=== Begin Enclosure ===

18. Purine-nucleoside phosphorylase (Inosine), EC 2.4.2.15
   Inosine + Phosphate <=> Hypoxanthine + Alpha-D-Ribose 1-phosphate  (cytosol)
   Genes: WP_005846394.1 or WP_005846983.1

19. Hypoxanthine phosphoribosyltransferase (Hypoxanthine), EC 2.4.2.8
   Hypoxanthine + 5-Phospho-alpha-D-ribose 1-diphosphate => IMP + Diphosphate  (cytosol)
   Genes: WP_005844063.1

20. Purine-nucleoside phosphorylase (Deoxyinosine), EC 2.4.2.4
   Deoxyinosine + Phosphate <=> 2-Deoxy-D-ribose 1-phosphate + Hypoxanthine  (cytosol)
   Genes: WP_005846394.1 or WP_005846983.1

21. Deoxyuridine phosphorylase, EC 2.4.2.4
   Deoxyuridine + Phosphate <=> 2-Deoxy-D-ribose 1-phosphate + Uracil  (cytosol)
   Genes: WP_005846394.1 or WP_005846983.1

22. Purine-nucleoside phosphorylase (Deoxyadenosine), EC 2.4.2.1
   Deoxyadenosine + Phosphate <=> 2-Deoxy-D-ribose 1-phosphate + Adenine  (cytosol)
   Genes: WP_005846394.1 or WP_005846983.1

23. Purine-nucleoside phosphorylase (Deoxyguanosine), EC 2.4.2.4
   Deoxyguanosine + Phosphate <=> 2-Deoxy-D-ribose 1-phosphate + Guanine  (cytosol)
   Genes: WP_005846394.1 or WP_005846983.1

24. Guanine deaminase, EC 3.5.4.3
   Guanine + H+ + H2O => Ammonium + Xanthine  (cytosol)
   Genes: WP_005845060.1

25. Purine-nucleoside phosphorylase (Xanthosine), EC 2.4.2.1
   Phosphate + Xanthosine <=> Alpha-D-Ribose 1-phosphate + Xanthine  (cytosol)
   Genes: WP_005846394.1 or WP_005846983.1

26. Purine-nucleoside phosphorylase (Adenosine), EC 2.4.2.1
   Adenosine + Phosphate <=> Adenine + Alpha-D-Ribose 1-phosphate  (cytosol)
   Genes: WP_005846394.1 or WP_005846983.1

27. Adenine phosphoribosyltransferase, EC 2.4.2.8
   Adenine + 5-Phospho-alpha-D-ribose 1-diphosphate => AMP + Diphosphate  (cytosol)
   Genes: WP_005845472.1

28. Purine-nucleoside phosphorylase (Guanosine), EC 2.4.2.15
   Guanosine + Phosphate <=> Guanine + Alpha-D-Ribose 1-phosphate  (cytosol)
   Genes: WP_005846394.1 or WP_005846983.1

29. Guanine phosphoribosyltransferase, EC 2.4.2.8
   Guanine + 5-Phospho-alpha-D-ribose 1-diphosphate => GMP + Diphosphate  (cytosol)
   Genes: WP_005844063.1

30. Guanylate kinase (GMP:ATP), EC 2.7.4.8
   ATP + GMP <=> ADP + GDP  (cytosol)
   Genes: WP_005845019.1

31. 5'-nucleotidase (GMP), EC 3.1.3.5
   GMP + H2O => Guanosine + Phosphate  (cytosol)
   Genes: WP_005844040.1 or WP_005844042.1 or WP_005844534.1

32. Pyrimidine-nucleoside phosphorylase (uracil), EC 2.4.2.3
   Phosphate + Uridine <=> Alpha-D-Ribose 1-phosphate + Uracil  (cytosol)
   Genes: WP_005846394.1

33. Uracil phosphoribosyltransferase, EC 2.4.2.9
   5-Phospho-alpha-D-ribose 1-diphosphate + Uracil => Diphosphate + UMP  (cytosol)
   Genes: WP_015298558.1

34. 5'-nucleotidase (UMP), EC 3.1.3.5
   H2O + UMP => Phosphate + Uridine  (cytosol)
   Genes: WP_005844040.1 or WP_005844042.1 or WP_005844534.1 or WP_005846449.1

35. Uridine kinase  ATPUridine, EC 2.7.1.48
   ATP + Uridine => ADP + H+ + UMP  (cytosol)
   Genes: WP_005843939.1 or WP_005845149.1

36. UMP kinase, EC 2.7.4.4
   ATP + UMP <=> ADP + UDP  (cytosol)
   Genes: WP_005846189.1 or WP_015310361.1

37. Uridine kinase (GTP:Uridine), EC 2.7.1.48
   GTP + Uridine => GDP + H+ + UMP  (cytosol)
   Genes: WP_005843939.1 or WP_005845149.1

38. Xanthine phosphoribosyltransferase, EC 2.4.2.8
   5-Phospho-alpha-D-ribose 1-diphosphate + Xanthine => Diphosphate + Xanthosine 5'-phosphate  (cytosol)
   Genes: WP_005846420.1

39. 5'-nucleotidase (XMP), EC 3.1.3.5
   H2O + Xanthosine 5'-phosphate => Phosphate + Xanthosine  (cytosol)
   Genes: WP_005844040.1 or WP_005844042.1 or WP_005844534.1

40. Cytosine deaminase, EC 3.5.4.1
   Cytosine + H+ + H2O => Ammonium + Uracil  (cytosol)
   Genes: WP_015310359.1

41. Cytidylate kinase (CMP), EC 2.7.4.25
   ATP + CMP <=> ADP + CDP  (cytosol)
   Genes: WP_005846189.1

42. Ribonucleoside-diphosphate reductase (CDP), EC 1.17.4.1
   CDP + Reduced thioredoxin => DCDP + H2O + Oxidized thioredoxin  (cytosol)
   Genes: WP_005843846.1 or WP_005846089.1

43. Cytidylate kinase (dCMP), EC 2.7.4.25
   ATP + DCMP <=> ADP + DCDP  (cytosol)
   Genes: WP_005846189.1

44. Diguanylate cyclase
   2 GTP => 2 Diphosphate + Cyclic diguanosine monophosphate  (cytosol)
   Genes: WP_005843855.1 or WP_005845646.1 or WP_005845805.1 or WP_005847695.1

45. GTP diphosphohydrolase, EC 3.6.1.5
   GTP + 2 H2O => GMP + 2 H+ + 2 Phosphate  (cytosol)
   Genes: WP_005843629.1

46. GTP amine hydrolysis (spontaneous)
   GTP + H+ + H2O => Ammonium + XTP  (cytosol)
   Genes: spontaneous

47. Nucleoside triphosphate pyrophosphorylase (xtp), EC 3.6.1.66
   H2O + XTP => H+ + Diphosphate + Xanthosine 5'-phosphate  (cytosol)
   Genes: WP_005845296.1

48. Linear diguanylate phosphodiesterase
   H2O + 5-Phosphoguanylyl(3->5)guanosine => 2 GMP + H+  (cytosol)

49. Nucleoside-diphosphate kinase (ATP:UDP), EC 2.7.4.6
   ATP + UDP <=> ADP + UTP  (cytosol)

50. Nucleoside triphosphate pyrophosphorylase (utp), EC 3.6.1.8
   H2O + UTP => H+ + Diphosphate + UMP  (cytosol)
   Genes: WP_015310499.1

51. Ribonucleoside triphosphate reductase  UTP, EC 1.17.4.2
   Reduced thioredoxin + UTP => DUTP + H2O + Oxidized thioredoxin  (cytosol)
   Genes: WP_005844929.1 or WP_044127069.1

52. DUTP diphosphatase, EC 3.6.1.23
   DUTP + H2O => DUMP + H+ + Diphosphate  (cytosol)
   Genes: WP_027952147.1

53. 5'-nucleotidase (dUMP), EC 3.1.3.89
   DUMP + H2O => Deoxyuridine + Phosphate  (cytosol)
   Genes: WP_005844040.1 or WP_005844042.1 or WP_005844534.1 or WP_005846449.1

54. Deoxyuridine kinase (ATP:Deoxyuridine), EC 2.7.1.21
   ATP + Deoxyuridine => ADP + DUMP + H+  (cytosol)
   Genes: WP_015310358.1

55. Uridylate kinase (dUMP), EC 2.7.4.9
   ATP + DUMP <=> ADP + DUDP  (cytosol)
   Genes: WP_005846189.1

56. Nicotinate-nucleotide adenylyltransferase, EC 2.7.7.18
   ATP + H+ + Nicotinate D-ribonucleotide <=> Deamino-NAD+ + Diphosphate  (cytosol)
   Genes: WP_005845021.1

57. 5'-nucleotidase (dIMP) (periplasm)
   DIMP + H2O => Deoxyinosine + Phosphate  (periplasm)
   Genes: WP_005844042.1

58. 5'-nucleotidase (dUMP), EC 3.1.3.89
   DUMP + H2O => Deoxyuridine + Phosphate  (periplasm)
   Genes: WP_005844042.1

59. 5'-nucleotidase (UMP), EC 3.1.3.5
   H2O + UMP => Phosphate + Uridine  (periplasm)
   Genes: WP_005844042.1

60. 5'-nucleotidase (dCMP), EC 3.1.3.89
   DCMP + H2O => Deoxycytidine + Phosphate  (periplasm)
   Genes: WP_005844042.1

61. 5'-nucleotidase (CMP), EC 3.1.3.91
   CMP + H2O => Cytidine + Phosphate  (cytosol)
   Genes: WP_005844040.1 or WP_005844042.1 or WP_005844534.1

62. Cytidine deaminase, EC 3.5.4.5
   Cytidine + H+ + H2O => Ammonium + Uridine  (cytosol)
   Genes: WP_005843371.1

=== End Enclosure ===

== WORK TASK ==
Please copy out every line of the preceding listing that carries "Xanthosine".

== SOLVED PROBLEM ==
25. Purine-nucleoside phosphorylase (Xanthosine), EC 2.4.2.1
   Phosphate + Xanthosine <=> Alpha-D-Ribose 1-phosphate + Xanthine  (cytosol)
   5-Phospho-alpha-D-ribose 1-diphosphate + Xanthine => Diphosphate + Xanthosine 5'-phosphate  (cytosol)
   H2O + Xanthosine 5'-phosphate => Phosphate + Xanthosine  (cytosol)
   H2O + XTP => H+ + Diphosphate + Xanthosine 5'-phosphate  (cytosol)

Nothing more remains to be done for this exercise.